WORK ORDER: Go from the first line below to the one with "- cis-beta-D-Glucosyl-2-hydroxycinnamate =>" and print each line exactly.
MATERIAL PROVIDED START
A KEGG organism pathway
Organism: Mycobacterium canettii CIPT 140010059 (Prokaryotes > Bacteria > Actinomycetota > Mycobacterium)
Only part of this genome's gene assignments is listed here.

Reactions
- L-Methionine => S-Adenosyl-L-methionine. Orthophosphate + Diphosphate + S-Adenosyl-L-methionine <=> ATP + L-Methionine + H2O (R00177, EC 2.5.1.6). Catalysed by S-adenosylmethionine synthetase: metK (MCAN_14081).
- cis-beta-D-Glucosyl-2-hydroxycinnamate => cis-2-Hydroxycinnamate. cis-beta-D-Glucosyl-2-hydroxycinnamate + H2O <=> cis-2-Hydroxycinnamate + D-Glucose (R04998, EC 3.2.1.21). Catalysed by beta-glucosidase: bglS (MCAN_01921).

The pathway described above: Biosynthesis of various plant secondary metabolites - Mycobacterium canettii CIPT 140010059
KEGG pathway mce00999
Class: Metabolism > Biosynthesis of other secondary metabolites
MATERIAL PROVIDED END
REPLY:
A KEGG organism pathway
Organism: Mycobacterium canettii CIPT 140010059 (Prokaryotes > Bacteria > Actinomycetota > Mycobacterium)
Only part of this genome's gene assignments is listed here.

Reactions
- L-Methionine => S-Adenosyl-L-methionine. Orthophosphate + Diphosphate + S-Adenosyl-L-methionine <=> ATP + L-Methionine + H2O (R00177, EC 2.5.1.6). Catalysed by S-adenosylmethionine synthetase: metK (MCAN_14081).
- cis-beta-D-Glucosyl-2-hydroxycinnamate => cis-2-Hydroxycinnamate. cis-beta-D-Glucosyl-2-hydroxycinnamate + H2O <=> cis-2-Hydroxycinnamate + D-Glucose (R04998, EC 3.2.1.21). Catalysed by beta-glucosidase: bglS (MCAN_01921).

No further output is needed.